▸ **Exercise input**

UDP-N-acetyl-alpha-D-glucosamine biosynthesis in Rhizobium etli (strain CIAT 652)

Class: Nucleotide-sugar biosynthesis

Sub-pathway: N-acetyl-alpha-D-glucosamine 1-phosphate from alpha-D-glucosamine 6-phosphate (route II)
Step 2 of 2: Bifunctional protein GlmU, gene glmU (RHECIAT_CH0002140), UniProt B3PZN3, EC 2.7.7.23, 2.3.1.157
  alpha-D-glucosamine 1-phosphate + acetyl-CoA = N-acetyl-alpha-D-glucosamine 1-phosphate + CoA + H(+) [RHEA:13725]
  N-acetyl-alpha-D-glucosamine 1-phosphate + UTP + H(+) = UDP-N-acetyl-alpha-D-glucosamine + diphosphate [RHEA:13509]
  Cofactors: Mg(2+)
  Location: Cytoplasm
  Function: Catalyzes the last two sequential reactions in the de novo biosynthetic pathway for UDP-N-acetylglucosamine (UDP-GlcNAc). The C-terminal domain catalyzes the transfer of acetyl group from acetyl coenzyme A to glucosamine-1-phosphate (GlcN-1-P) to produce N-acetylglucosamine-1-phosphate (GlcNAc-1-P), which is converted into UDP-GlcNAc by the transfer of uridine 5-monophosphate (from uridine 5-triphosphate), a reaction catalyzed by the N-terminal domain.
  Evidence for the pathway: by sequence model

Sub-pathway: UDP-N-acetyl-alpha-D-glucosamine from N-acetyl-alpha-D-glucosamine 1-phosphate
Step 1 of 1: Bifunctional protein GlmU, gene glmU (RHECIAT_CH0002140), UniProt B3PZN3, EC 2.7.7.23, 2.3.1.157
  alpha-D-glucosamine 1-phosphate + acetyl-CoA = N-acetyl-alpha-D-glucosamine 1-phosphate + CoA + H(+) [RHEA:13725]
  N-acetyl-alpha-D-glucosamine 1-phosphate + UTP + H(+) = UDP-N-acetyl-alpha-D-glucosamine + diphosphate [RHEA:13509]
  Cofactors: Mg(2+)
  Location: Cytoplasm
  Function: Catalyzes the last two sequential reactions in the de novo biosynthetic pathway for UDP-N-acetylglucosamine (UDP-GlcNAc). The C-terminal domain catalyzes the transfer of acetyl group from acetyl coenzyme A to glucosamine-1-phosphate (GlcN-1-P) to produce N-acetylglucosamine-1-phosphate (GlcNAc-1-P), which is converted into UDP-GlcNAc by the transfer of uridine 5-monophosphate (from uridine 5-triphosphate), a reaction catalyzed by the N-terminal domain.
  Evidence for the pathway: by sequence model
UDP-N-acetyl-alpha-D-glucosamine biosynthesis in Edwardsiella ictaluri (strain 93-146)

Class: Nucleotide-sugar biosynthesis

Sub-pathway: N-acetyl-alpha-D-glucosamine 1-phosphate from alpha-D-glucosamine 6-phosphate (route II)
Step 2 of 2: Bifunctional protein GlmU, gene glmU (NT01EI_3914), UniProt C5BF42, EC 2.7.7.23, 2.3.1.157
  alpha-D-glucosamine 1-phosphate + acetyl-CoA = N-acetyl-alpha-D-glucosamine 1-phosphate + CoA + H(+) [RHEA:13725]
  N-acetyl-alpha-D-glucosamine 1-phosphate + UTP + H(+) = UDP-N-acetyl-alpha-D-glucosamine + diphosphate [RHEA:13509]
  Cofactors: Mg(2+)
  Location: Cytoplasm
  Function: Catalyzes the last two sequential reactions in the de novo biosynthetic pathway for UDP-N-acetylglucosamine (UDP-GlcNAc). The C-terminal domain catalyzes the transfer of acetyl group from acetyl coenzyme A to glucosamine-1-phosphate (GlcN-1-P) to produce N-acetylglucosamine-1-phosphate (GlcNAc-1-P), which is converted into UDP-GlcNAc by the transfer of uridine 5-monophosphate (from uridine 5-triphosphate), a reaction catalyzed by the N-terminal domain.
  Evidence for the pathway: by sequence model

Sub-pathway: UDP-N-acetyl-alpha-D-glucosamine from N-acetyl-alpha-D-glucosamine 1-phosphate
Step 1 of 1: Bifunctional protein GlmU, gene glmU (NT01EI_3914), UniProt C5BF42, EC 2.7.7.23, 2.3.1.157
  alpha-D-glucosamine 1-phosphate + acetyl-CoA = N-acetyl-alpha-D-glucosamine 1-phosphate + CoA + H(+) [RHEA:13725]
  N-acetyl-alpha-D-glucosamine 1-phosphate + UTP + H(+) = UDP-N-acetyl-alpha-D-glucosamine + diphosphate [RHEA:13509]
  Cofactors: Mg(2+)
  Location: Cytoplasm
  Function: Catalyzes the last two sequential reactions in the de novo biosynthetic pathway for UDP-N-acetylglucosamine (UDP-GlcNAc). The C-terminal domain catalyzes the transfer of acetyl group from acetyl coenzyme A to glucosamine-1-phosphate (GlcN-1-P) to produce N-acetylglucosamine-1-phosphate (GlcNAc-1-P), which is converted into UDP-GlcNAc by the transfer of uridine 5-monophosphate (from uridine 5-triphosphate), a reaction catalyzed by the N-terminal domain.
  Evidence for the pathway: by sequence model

▸ **What you need to do**
Go through the records above and write each one out again exactly.

▸ **Output for this exercise**
UDP-N-acetyl-alpha-D-glucosamine biosynthesis in Rhizobium etli (strain CIAT 652)

Class: Nucleotide-sugar biosynthesis

Sub-pathway: N-acetyl-alpha-D-glucosamine 1-phosphate from alpha-D-glucosamine 6-phosphate (route II)
Step 2 of 2: Bifunctional protein GlmU, gene glmU (RHECIAT_CH0002140), UniProt B3PZN3, EC 2.7.7.23, 2.3.1.157
  alpha-D-glucosamine 1-phosphate + acetyl-CoA = N-acetyl-alpha-D-glucosamine 1-phosphate + CoA + H(+) [RHEA:13725]
  N-acetyl-alpha-D-glucosamine 1-phosphate + UTP + H(+) = UDP-N-acetyl-alpha-D-glucosamine + diphosphate [RHEA:13509]
  Cofactors: Mg(2+)
  Location: Cytoplasm
  Function: Catalyzes the last two sequential reactions in the de novo biosynthetic pathway for UDP-N-acetylglucosamine (UDP-GlcNAc). The C-terminal domain catalyzes the transfer of acetyl group from acetyl coenzyme A to glucosamine-1-phosphate (GlcN-1-P) to produce N-acetylglucosamine-1-phosphate (GlcNAc-1-P), which is converted into UDP-GlcNAc by the transfer of uridine 5-monophosphate (from uridine 5-triphosphate), a reaction catalyzed by the N-terminal domain.
  Evidence for the pathway: by sequence model

Sub-pathway: UDP-N-acetyl-alpha-D-glucosamine from N-acetyl-alpha-D-glucosamine 1-phosphate
Step 1 of 1: Bifunctional protein GlmU, gene glmU (RHECIAT_CH0002140), UniProt B3PZN3, EC 2.7.7.23, 2.3.1.157
  alpha-D-glucosamine 1-phosphate + acetyl-CoA = N-acetyl-alpha-D-glucosamine 1-phosphate + CoA + H(+) [RHEA:13725]
  N-acetyl-alpha-D-glucosamine 1-phosphate + UTP + H(+) = UDP-N-acetyl-alpha-D-glucosamine + diphosphate [RHEA:13509]
  Cofactors: Mg(2+)
  Location: Cytoplasm
  Function: Catalyzes the last two sequential reactions in the de novo biosynthetic pathway for UDP-N-acetylglucosamine (UDP-GlcNAc). The C-terminal domain catalyzes the transfer of acetyl group from acetyl coenzyme A to glucosamine-1-phosphate (GlcN-1-P) to produce N-acetylglucosamine-1-phosphate (GlcNAc-1-P), which is converted into UDP-GlcNAc by the transfer of uridine 5-monophosphate (from uridine 5-triphosphate), a reaction catalyzed by the N-terminal domain.
  Evidence for the pathway: by sequence model
UDP-N-acetyl-alpha-D-glucosamine biosynthesis in Edwardsiella ictaluri (strain 93-146)

Class: Nucleotide-sugar biosynthesis

Sub-pathway: N-acetyl-alpha-D-glucosamine 1-phosphate from alpha-D-glucosamine 6-phosphate (route II)
Step 2 of 2: Bifunctional protein GlmU, gene glmU (NT01EI_3914), UniProt C5BF42, EC 2.7.7.23, 2.3.1.157
  alpha-D-glucosamine 1-phosphate + acetyl-CoA = N-acetyl-alpha-D-glucosamine 1-phosphate + CoA + H(+) [RHEA:13725]
  N-acetyl-alpha-D-glucosamine 1-phosphate + UTP + H(+) = UDP-N-acetyl-alpha-D-glucosamine + diphosphate [RHEA:13509]
  Cofactors: Mg(2+)
  Location: Cytoplasm
  Function: Catalyzes the last two sequential reactions in the de novo biosynthetic pathway for UDP-N-acetylglucosamine (UDP-GlcNAc). The C-terminal domain catalyzes the transfer of acetyl group from acetyl coenzyme A to glucosamine-1-phosphate (GlcN-1-P) to produce N-acetylglucosamine-1-phosphate (GlcNAc-1-P), which is converted into UDP-GlcNAc by the transfer of uridine 5-monophosphate (from uridine 5-triphosphate), a reaction catalyzed by the N-terminal domain.
  Evidence for the pathway: by sequence model

Sub-pathway: UDP-N-acetyl-alpha-D-glucosamine from N-acetyl-alpha-D-glucosamine 1-phosphate
Step 1 of 1: Bifunctional protein GlmU, gene glmU (NT01EI_3914), UniProt C5BF42, EC 2.7.7.23, 2.3.1.157
  alpha-D-glucosamine 1-phosphate + acetyl-CoA = N-acetyl-alpha-D-glucosamine 1-phosphate + CoA + H(+) [RHEA:13725]
  N-acetyl-alpha-D-glucosamine 1-phosphate + UTP + H(+) = UDP-N-acetyl-alpha-D-glucosamine + diphosphate [RHEA:13509]
  Cofactors: Mg(2+)
  Location: Cytoplasm
  Function: Catalyzes the last two sequential reactions in the de novo biosynthetic pathway for UDP-N-acetylglucosamine (UDP-GlcNAc). The C-terminal domain catalyzes the transfer of acetyl group from acetyl coenzyme A to glucosamine-1-phosphate (GlcN-1-P) to produce N-acetylglucosamine-1-phosphate (GlcNAc-1-P), which is converted into UDP-GlcNAc by the transfer of uridine 5-monophosphate (from uridine 5-triphosphate), a reaction catalyzed by the N-terminal domain.
  Evidence for the pathway: by sequence model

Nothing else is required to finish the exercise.